The average tax bill for real estate owners in Chicago rose just under a half percent, while suburban property owners on average will see a 2.5 percent increase, according to Cook County Clerk David Orr's office.

With bills only going out this week, this year marks the latest the second-installment property tax bills have gone out, according to the clerk's office said.

While the state deadline for mailing out second installment property taxes is Aug. 1st, that hasn't been met in Cook County since the 1970s.

Still, candidates running for the retiring Houlihan's seat made the tax bills a central theme in the run-up to the Nov. 2 election.

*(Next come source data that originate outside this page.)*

# NH(3)-dependent NAD(+) synthetase (nadE, PA4920); also called Nicotinamide adenine dinucleotide synthetase, NADS, Nitrogen regulatory protein

Organism: Pseudomonas aeruginosa PAO1
General function: Involved in NAD+ synthase (glutamine-hydrolyzing) activity
Specific function: Catalyzes a key step in NAD biosynthesis, transforming deamido-NAD into NAD by a two-step reaction

## Metabolites
Adenosine monophosphate; Adenosine triphosphate; Ammonia; Ammonium; Hydrogen ion; L-Glutamate; L-Glutamine; NAD; Nicotinic acid adenine dinucleotide; Pyrophosphate; Water

## Gene Ontology
Function: adenyl nucleotide binding; adenyl ribonucleotide binding; ATP binding; binding; carbon-nitrogen ligase activity, with glutamine as amido-N-donor; catalytic activity; ligase activity; ligase activity, forming carbon-nitrogen bonds; NAD+ synthase (glutamine-hydrolyzing) activity; nucleoside binding; purine nucleoside binding
Process: cellular metabolic process; coenzyme biosynthetic process; coenzyme metabolic process; cofactor metabolic process; metabolic process; NAD biosynthetic process; nicotinamide nucleotide biosynthetic process; pyridine nucleotide biosynthetic process
Organism: Escherichia coli K-12 MG1655
Source: RegulonDB 14.5
Location: 4612411-4614260, forward strand
Promoter sequences: the transcription start is the capital letter

Genes in order:
1. yjjU (b4377): putative patatin-like phospholipase YjjU
2. yjjV (b4378): putative metal-dependent hydrolase YjjV

Transcription units:
- yjjU, yjjV. Weak evidence.

Operon: yjjUV
L1CAM (Homo sapiens): relations recorded in PhosphoSitePlus

L1CAM has its phosphorylation controlled by CSNK2A1 [PMID 8592152, 17151951, 17253643, 19720049, 20335502, 20886841 and 1 more]; EPHB2 [PMID 19720049, 29109170, 31640849]; MAPK1 [PMID 10608864, 17151951, 18669648, 20068231, 21080252, 21712546 and 3 more]; PRKCA [PMID 19720049, 20335502]; SRC [PMID 9570805, 9651214, 12082080, 19720049, 25884760, 29109170].
L1CAM has its state changed by CSNK2A1 [PMID 8592152, 17151951, 17253643, 19720049, 20335502, 20886841 and 1 more]; EPHB2 [PMID 9089215, 18171935, 19720049, 29109170, 31640849]; MAPK1 [PMID 10608864, 10818153, 17151951, 18669648, 20068231, 21080252 and 4 more].
# Vitamin D5
KEGG compound C18193
Also called: (5Z,7E)-9,10-Secostigmasta-5,7,10(19)-trien-3beta-ol

Properties
  Formula: C29H48O
  Exact mass: 412.3705
  Mol weight: 412.6908

Classification
  Lipids > ST  Sterol lipids > ST03 Secosteroids > ST0304 Vitamin D5 and derivatives

Cross-references
  CAS: 71761-06-3
  PubChem: 96024409
  ChEBI: 33279
  LIPIDMAPS: LMST03040002
  NIKKAJI: J39.466A
# ASIC2
Organism: Homo sapiens
Identifier: Q16515
Protein name: Acid-sensing ion channel 2

Regulation collected from pathway and interaction resources:
1. AR (Androgen receptor) regulates transcription of ASIC2 [HTRIdb; PMID 20610535]
2. Binding partners, no direction known: PICK1 [HINT, HPRD, SPIKE; PMID 11739374, 11802773, 16713569]

Intercellular roles and location: intracellular, ion channel, plasma membrane, receptor, transmembrane, transporter
MNXR132993: reaction in the MetaNetX namespace

Reaction: Ala-Ala-Phe (MNXM166910) + coumarin 120 (MNXM16857) = Ala-Ala-Phe-7-Amino-4-methylcoumarin (MNXM166911) + H2O (WATER)
Not balanced or not checked.
EC numbers: 3.4.14.9 (tripeptidyl-peptidase I); 3.4.21.89 (signal peptidase I)

The same reaction in each source database:
- SABIO-RK 6849: H2O + Ala-Ala-Phe-7-Amino-4-methylcoumarin = NH2Mec + Ala-Ala-Phe
Reactions recorded in ECMDB (Escherichia coli K-12 MG1655)

2 Thiol-containing reductant + ROOH <=> Oxidized thiol-containing reductant + Water + ROH
S-Adenosylmethionine + Protein glutamate <=> S-Adenosylhomocysteine + Protein glutamate methyl ester
3-Oxo-5,6-dehydrosuberyl-CoA + Coenzyme A <=> 5-Carboxy-2-pentenoyl-CoA + Acetyl-CoA
Adenosine triphosphate + Thymidine <=> ADP + 5-Thymidylic acid + Hydrogen ion (R01567; PMID 22102590, 21988831)
gamma-Aminobutyric acid + alpha-Ketoglutarate <=> L-Glutamate + Succinic acid semialdehyde
D-Ribose-5-phosphate <=> D-Ribulose 5-phosphate
dUMP + 5,10-Methylene-THF <=> Dihydrofolic acid + 5-Thymidylic acid
Glycerophosphocholine + Water => Choline + Glycerol 3-phosphate + Hydrogen ion
Dihydrofolic acid + Hydrogen ion + NADPH <=> NADP + Tetrahydrofolic acid
Adenosine triphosphate + Hydrogen ion + Pantetheine 4'-phosphate <=> Dephospho-CoA + Pyrophosphate
C15815 + L-Tyrosine + 2-iminoacetate <=> 4-Methyl-5-(2-phosphoethyl)-thiazole
2 S-Adenosylmethionine + Coproporphyrin III <=> 2 Carbon dioxide + 2 5'-Deoxyadenosine + 2 L-Methionine + Protoporphyrinogen IX
Guanosine triphosphate + Water => Guanosine monophosphate + Hydrogen ion + Pyrophosphate
L-Aspartic acid + Carbamoylphosphate <=> Ureidosuccinic acid + Hydrogen ion + Phosphate
1-(2-Carboxyphenylamino)-1'-deoxy-D-ribulose 5'-phosphate + Hydrogen ion <=> Indoleglycerol phosphate + Carbon dioxide + Water (R03508; PMID 21988831)
8-Amino-7-oxononanoate + S-Adenosylmethionine <=> S-Adenosyl-4-methylthio-2-oxobutanoate + 7,8-Diaminononanoate
2 Hydrogen ion + 5,10-Methylene-THF + NADH => 5-Methyltetrahydrofolic acid + NAD
Cytosine + Water <=> Uracil + Ammonia
Dethiobiotin + Sulfur donor + 2 S-Adenosylmethionine + 2 e- + 2 Hydrogen ion <=> Biotin + 2 L-Methionine + 2 5'-Deoxyadenosine
Adenosine triphosphate + Carbon dioxide + 7,8-Diaminononanoate <=> ADP + Dethiobiotin + 3 Hydrogen ion + Phosphate
D-Erythrose 4-phosphate + Xylulose 5-phosphate <=> Fructose 6-phosphate + D-Glyceraldehyde 3-phosphate
Adenosine triphosphate + 3-Phospho-D-glycerate <=> ADP + Glyceric acid 1,3-biphosphate + 3-phospho-D-glyceroyl phosphate
7,8-Dihydroneopterin <=> 6-Hydroxymethyl dihydropterin + Glycolaldehyde
Thiosulfate + Cyanide <=> Sulfite + Thiocyanate
O-Phospho-4-hydroxy-L-threonine + NAD <=> 2-Amino-3-oxo-4-phosphonooxybutyrate + NADH + Hydrogen ion
N-(5-Phospho-D-ribosyl)anthranilate => 1-(2-Carboxyphenylamino)-1'-deoxy-D-ribulose 5'-phosphate (R03509; PMID 21988831)
Chorismate + L-Glutamine <=> 2-Aminobenzoic acid + L-Glutamate + Hydrogen ion + Pyruvic acid
Chorismate + L-Glutamine <=> 2-Aminobenzoic acid + L-Glutamate + Hydrogen ion + Pyruvic acid
S-Adenosylmethionine + Hydrogen ion <=> S-Adenosylmethioninamine + Carbon dioxide
Glutathione disulfide + Hydrogen ion + NADPH <=> 2 Glutathione + NADP
alpha-D-Ribose 1-methylphosphonate 5-triphosphate + Water <=> alpha-D-Ribose 1-methylphosphonate 5-phosphate + Pyrophosphate
alpha-D-Ribose 1-methylphosphonate 5-phosphate <=> alpha-D-Ribose 1,2-cyclic phosphate 5-phosphate + Methane
Adenosine triphosphate + RNA <=> Pyrophosphate
L-Arginine + Hydrogen ion <=> Agmatine + Carbon dioxide
L-Aspartic acid + Oxygen <=> Hydrogen ion + Hydrogen peroxide + Iminoaspartic acid
L-D-1-Pyrroline-5-carboxylic acid + 2 Water + NAD => L-Glutamate + Hydrogen ion + NADH
2-Aminobenzoic acid + Phosphoribosyl pyrophosphate => Pyrophosphate + N-(5-Phospho-D-ribosyl)anthranilate (R01073; PMID 22102590, 21988831)
Methylcitric acid + (2S,3S)-2-hydroxybutane-1,2,3-tricarboxylate <=> Cis-2-Methylaconitate + Water
Methylisocitric acid <=> Pyruvic acid + Succinic acid
Acetic acid + Adenosine triphosphate <=> Acetylphosphate + ADP
Acetic acid + Adenosine triphosphate + Coenzyme A <=> Acetyl-CoA + Adenosine monophosphate + Pyrophosphate
L-Arginine + Succinyl-CoA <=> Coenzyme A + Hydrogen ion + N2-Succinyl-L-arginine
N2-Succinyl-L-arginine + 2 Water <=> N2-Succinyl-L-ornithine + Carbon dioxide + 2 Ammonia
L-Allothreonine => Acetaldehyde + Glycine
Adenosine triphosphate + L-Alanine + tRNA(Ala) <=> Adenosine monophosphate + Pyrophosphate + L-Alanyl-tRNA
2 S-Adenosylmethionine + Reduced acceptor <=> S-Adenosylhomocysteine + 2 L-Methionine + 5'-Deoxyadenosine
D-Lactic acid + NAD <=> Hydrogen ion + NADH + Pyruvic acid
Adenosine triphosphate + Cob(I)alamin + Hydrogen ion <=> Adenosylcobalamin + Triphosphate (R01492; PMID 21988831)
Adenosine triphosphate + Guanosine triphosphate <=> Adenosine monophosphate + Guanosine 3'-diphosphate 5'-triphosphate + Hydrogen ion
N10-Formyl-THF + Glycineamideribotide <=> 5'-Phosphoribosyl-N-formylglycineamide + Hydrogen ion + Tetrahydrofolic acid
Adenosine triphosphate + L-Proline + tRNA(Pro) <=> Adenosine monophosphate + Pyrophosphate + L-Prolyl-tRNA(Pro)
Dihydroxyacetone phosphate + Iminoaspartic acid <=> 2 Water + Phosphate + Quinolinic acid
L-Aspartate-semialdehyde + Pyruvic acid => 2,3-Dihydrodipicolinic acid + Hydrogen ion + 2 Water
5-Amino-1-(5-phospho-D-ribosyl)imidazole-4-carboxylate + L-Aspartic acid + Adenosine triphosphate <=> SAICAR + ADP + Hydrogen ion + Phosphate
Oxygen + Pyridoxine 5'-phosphate => Hydrogen peroxide + Pyridoxal 5'-phosphate
Adenosine triphosphate + Glyceric acid <=> ADP + 3-Phospho-D-glycerate
D-Lactic acid <=> Pyruvaldehyde + Water
dADP + Thioredoxin disulfide + Water <=> Thioredoxin + ADP
Adenosine triphosphate + Cobinamide + Hydrogen ion <=> Adenosyl cobinamide + Triphosphate (R07268; PMID 22102590, 21988831)
Nitrite + Acceptor + Water <=> Nitrate + Reduced acceptor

There was Democratic County Commissioner turned Independent candidate Forrest Claypool who said his opponent, Joe Berrios, part of the three-member property tax appeals board, gave hefty breaks to clout heavy attorneys — most who gave Berrios campaign donations — shifting the tax burden on to everyday home and commercial property owners. In his losing bid, Claypool argued again and again that Berrios and the tax appeals Board of Review was working behind the scenes to delay the bad news of the property tax bills until after the November election.

Berrios, a Democrat who won the seat, said Claypool was responsible for a new county ordinance that shifted more of the tax burden on homeowners and resulted in the undisputed record 430,000 tax appeals filed with the county's Board of Review.

While there are certainly pockets of the city and suburbs where real estate owners will see hikes and declines in their property tax bills, the results of those appeals could play a role in your final bill, said Bill Vaselopulos, director of the Cook County Clerk's Tax Extension Department.

"If your neighbors file appeals and win and you didn't, that could mean you see your tax burden is higher. If you appeal and win, that could mean your neighbors tax burden is higher," he said.